Q8. If CAR T cells are the SOC in second line, how will we approach patients referred to the transplant/cell therapy center having already started salvage and having established a CR or PR?
Historically, presence of chemo-responsive disease to salvage therapy, as defined by either CR or PR assessed by radiographic imaging, has been the key factor in determining a patient with relapsed DLBCL’s eligibility for auto-HCT. In addition, the depth of metabolic response to salvage treatments on PET (or PET/CT) imaging is a known prognostic predictor of auto-HCT outcomes in aggressive B-cell lymphoma. Sauter et al. retrospectively analyzed auto-HCT outcomes of relapsed/refractory DLBCL relative to the depth of metabolic response to salvage therapy using the Deauville 5-point scale 20. At 3 years, patients achieving a Deauville response of 1 to 3 (or complete metabolic response; N=81) to salvage experienced superior PFS and OS rates of 77% and 86%, respectively, compared with patients achieving Deauville 4 (partial metabolic response; N=48) (49% and 54%, respectively) (P < .001). These observations were subsequently validated by a large retrospective CIBMTR analysis that only included relapsed/refractory DLBCL achieving a PET positive PR prior to auto-HCT (N=240) and demonstrated an adjusted 5 year PFS 41% for both patients with or without early failure of rituximab-based frontline CIT 21. Collectively both these studies show that high-dose therapy and auto-HCT consolidation is curative for approximately 45% of patients with DLBCL despite achieving only a PR after salvage therapy.

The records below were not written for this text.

retinol biosynthesis in an organism or community that the file does not name
Subsystem of bsubtilis (hollowjellyfish0405/GEM-Analysis-gapseq-AlphaGEM-Zebrafish), a genome-scale metabolic model of an organism or community that the file does not name. It holds 10 reactions and 5 genes.

- H2O + Retinol palmitate <=> H+ + Palmitate + Retinol in the cytosol. Retinyl-palmitate palmitohydrolase (EC 3.1.1.1), encoded by sp_O31452_O31452 or sp_O32232_O32232 or sp_P96688_P96688. KEGG R02368; MetaNetX MNXR107469.
- H2O + Cocaine <=> H+ + Benzoate + Methyl ecgonine in the cytosol. cocaine benzoylhydrolase (EC 3.1.1.1), encoded by sp_O31452_O31452 or sp_O32232_O32232 or sp_P96688_P96688. KEGG R06728; MetaNetX MNXR110488.
- H2O + Triglyceride <=> H+ + 1,2-Diacyl-sn-glycerol + Carboxylic acid in the cytosol. triacylglycerol acylhydrolase (EC 3.1.1.34, 3.1.1.3), encoded by sp_P37957_P37957 or sp_Q79F14_Q79F14. KEGG R01369, R02250; MetaNetX MNXR106954.
- H2O + 1,2-Diacyl-sn-glycerol <=> H+ + Carboxylic acid + Glyceride in the cytosol. 1,2-Diacyl-sn-glycerol acylhydrolase (EC 3.1.1.34, 3.1.1.3), encoded by sp_P37957_P37957 or sp_Q79F14_Q79F14. KEGG R02687, R05209; MetaNetX MNXR107668.
- H2O + 1,2-Diacyl-sn-glycerol <=> H+ + Carboxylic acid + 2-Glyceride in the cytosol. 1,2-Diacyl-sn-glycerol acylhydrolase (EC 3.1.1.34, 3.1.1.3), encoded by sp_P37957_P37957 or sp_Q79F14_Q79F14. KEGG R02688; MetaNetX MNXR107669.
- H2O + Lidocaine <=> H+ + 2,6-DMA + N,N-Diethylglycine in the cytosol. Lidocaine amidohydrolase (EC 3.1.1.1), encoded by sp_O31452_O31452 or sp_O32232_O32232 or sp_P96688_P96688. KEGG R08300; MetaNetX MNXR101066.
- H2O + Monoethylglycinexylidide <=> H+ + N-Ethylglycine + 2,6-DMA in the cytosol. Monoethylglycinexylidide amidohydrolase (EC 3.1.1.1), encoded by sp_O31452_O31452 or sp_O32232_O32232 or sp_P96688_P96688. KEGG R08295; MetaNetX MNXR101454.
- H2O + Capecitabine => CO2 + 5'-Deoxy-5-fluorocytidine + 1-Pentanol in the cytosol. capecitabine hydrolase (EC 3.1.1.1), encoded by sp_O31452_O31452 or sp_O32232_O32232 or sp_P96688_P96688. KEGG R08220; MetaNetX MNXR111784.
- H2O + Irinotecan <=> H+ + SN-38 + 1,4'-Bipiperidine-1'-carboxylic acid in the cytosol. rxn12028 (EC 3.1.1.1), encoded by sp_O31452_O31452 or sp_O32232_O32232 or sp_P96688_P96688. KEGG R08255; MetaNetX MNXR111810.
- H2O + NPC <=> H+ + SN-38 + 4-Amino-1-piperidinecarboxylic acid in the cytosol. rxn12030 (EC 3.1.1.1), encoded by sp_O31452_O31452 or sp_O32232_O32232 or sp_P96688_P96688. KEGG R08258; MetaNetX MNXR111813.

Genes: sp_O31452_O31452, sp_O32232_O32232, sp_P96688_P96688, sp_P37957_P37957, sp_Q79F14_Q79F14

To our knowledge, no alternative consolidation strategy (including CAR T-cell therapy) has been proven superior to auto-HCT consolidation in DLBCL with demonstrable chemo-responsive disease after salvage attempts. A recent CIBMTR analysis compared auto-HCT (N=266) vs. CAR T-cell (N=145) consolidation in relapsed/refractory DLBCL achieving a PR as best response after salvage 22. In the univariable analysis, the 2-year PFS (52% vs. 42%; p=0.1) and the rate of 100-day non-relapse mortality (4% vs. 2%; p=0.3) were not different between the 2 cohorts but consolidation with auto-HCT was associated with a lower rate of relapse/progression (40% vs. 53%; p=0.05) and a superior OS (69% vs. 47% ; p=0.004) at 2-years. In the multivariable regression analysis, treatment with auto-HCT was associated with a significantly lower risk of relapse/progression rate (HR=1.49; p=0.01) and a superior OS (HR=1.63; p=0.008). In addition, subgroup analyses of patients with early failure of frontline treatments, those with > 2 prior treatment lines and a propensity score matching were in line with overall analysis. As noted above, one needs to consider the potential biases and limitations of registry analyses. Nevertheless, there are examples in which registry data has subsequently been confirmed in prospective randomized trials, such as the use of bone marrow vs. peripheral blood stem cells in myeloablative allogeneic stem cell transplantation 85, 86.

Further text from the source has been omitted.